- The SEC has charged a Utah-based crypto firm with violating federal securities laws by selling counterfeit mining equipment worth $18 million
- As expected, the crypto community has responded to the agency’s “regulation through enforcement” dictate
The United States Securities and Exchange Commission (SEC) has filed a lawsuit against Utah-based crypto firm Green United. The agency has alleged that the company violated federal securities laws by selling counterfeit crypto mining equipment worth $18 million in exchange for tokens.
The complaint states that Green United, the founder and main promoter, offered investment in Green Boxes. These boxes were marketed as specialized cryptocurrency mining machines, capable of mining GREEN tokens on the Green Blockchain. The company raised $18 million from investors through this arrangement.
Investors were reportedly promised a monthly return of 40-50% on the GREEN tokens.
Investors were also told that the success of their investments depends on Green United maintaining control over their ‘Green Boxes’. These would be hosted remotely in a data center controlled by Green United.
According to the SEC, Green United’s mining rigs never mined GREEN tokens because they were not minable crypto assets. The SEC has even argued that the Green Boxes were actually S9 Antminers – Bitcoin mining equipment. Furthermore, the so-called Green Blockchain did not yet exist.
Instead, GREEN tokens were created on the Ethereum blockchain and distributed to investors’ portfolios a few months after the mining machines were purchased in April 2018. According to the complaint, a significant portion of the money raised was used to fund the company’s operational and promotional activities.
The SEC also claims that the value of GREEN tokens has never increased. They could not be traded on a secondary market until the fall of 2020. The current price of $0.004 is significantly less than the promised initial value of two cents per token.
The SEC is seeking permanent injunctions, restitution and civil sanctions against Green United and the two individuals.
Lots of conflicting opinions
MetaLawMan wrote that the SEC has asserted that selling crypto mining equipment and providing hosting services for the equipment constitutes an “investment contract” under Howey. The user also accused the SEC of going beyond its legal authority. “The overreach is accelerating. Congress must act,” MetaLawMan added.
Multiple users mentioned the alarming nature of the “information” shared by MetaLawMan. Casa co-founder and CTO Jameson Lopp responded,
“The problem the SEC has with this operation is not that they were selling mining equipment, but that they were selling a stupid token that came with an expectation of future profits from the development promised by the company selling the tokens.”
Timothy Peterson, another prominent cryptocurrency commentator on Twitter, called MetaLawMan’s stance “somewhat a bad view.” The SEC’s case, he said, is one of alleged fraud.
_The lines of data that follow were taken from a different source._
MNXR203053: reaction in the MetaNetX namespace

Reaction: a ganglioside Ac-O-8-GD3(d18:1(4E)) = a ganglioside Ac-O-9-GD3(d18:1(4E))
Not balanced or not checked.

The same reaction in each source database:
- Rhea 79527: a ganglioside Ac-O-8-GD3(d18:1(4E)) = a ganglioside Ac-O-9-GD3(d18:1(4E))
beta-site APP-cleaving enzyme 1 (memapsin 2)
KEGG ortholog K04521
Symbol: BACE1
EC: 3.4.23.46

Pathways
* Alzheimer disease (map05010)

Functional classification
* KEGG Orthology (KO) > Brite Hierarchies > Protein families: metabolism > Peptidases and inhibitors
* Enzymes > 3. Hydrolases > 3.4  Acting on peptide bonds (peptidases) > 3.4.23  Aspartic endopeptidases > 3.4.23.46  memapsin 2
* Peptidases and inhibitors > Aspartic peptidases > Family A1: pepsin family

Genes in model organisms
* Homo sapiens (human): BACE1
* Mus musculus (house mouse): Bace1
* Rattus norvegicus (rat): Bace1
* Danio rerio (zebrafish): bace1

References
* Lin X et al. Human aspartic protease memapsin 2 cleaves the beta-secretase site of beta-amyloid precursor protein. Proc Natl Acad Sci U S A 97:1456-60 (2000) PMID:10677483
MNXR134370: Gallate:oxygen 4,5-oxidoreductase (decyclizing)

Reaction: 4-Carboxy-2-hydroxyhexa-2,4-dienedioate + 2 H(+) = 3,4,5-trihydroxybenzoate + O2
Mass and charge balanced.
Compounds:
- 4-Carboxy-2-hydroxyhexa-2,4-dienedioate (MNXM1365052; seedM:cpd02717), C7H3O7, charge -3, SMILES O=C([O-])/C=C(/CC(=O)C(=O)[O-])C(=O)[O-]
- H(+) (MNXM1; mnx:PROTON), H, charge 1, SMILES [H+]
- 3,4,5-trihydroxybenzoate (MNXM670; chebi:16918), C7H5O5, charge -1, SMILES O=C([O-])C1=CC(O)=C(O)C(O)=C1
- O2 (MNXM735438; chebi:15379), O2, charge 0, SMILES O=O
EC numbers: 1.13.11.8 (protocatechuate 4,5-dioxygenase)

The same reaction in each source database:
- ModelSEED rxn02533 (Gallate:oxygen 4,5-oxidoreductase (decyclizing); R03550): O2 + Gallate = 2 H+ + 4-Carboxy-2-hydroxyhexa-2,4-dienedioate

However, Peterson agreed that it is difficult to apply the term “investment contract” to this case.
SEC is overstepping its jurisdiction over crypto
The latest SEC action is one of many enforcement actions taken by the regulatory body against cryptocurrency companies. The SEC recently escalated its campaign against unregistered securities, which they claim put investors in risky situations without enough transparency.
The regulatory body last month penalized Kraken with a $30 million settlement, forcing it to end its crypto staking program in the country. The SEC has also warned Paxos about its plans to sue them for issuing Binance USD (BUSD). The SEC claims that BUSD is an unregistered security.
The crypto community has repeatedly claimed that the SEC continues to overstep its jurisdiction in issuing regulations related to crypto assets.
Last month, SEC Commissioner Hester Peirce himself challenged SEC Chairman Gary Gensler and the SEC’s latest proposal regarding crypto custody in the United States.
“In what is becoming common practice, the Commission is again proposing to impose contractual clauses involving entities that the Commission does not regulate,” Peirce wrote in her letter. She added,
“The Commission does not have the power to regulate custodians directly, but we propose to regulate them indirectly. Given our lack of regulatory authority, who would get on the hook if a qualified custodian did not meet these requirements?”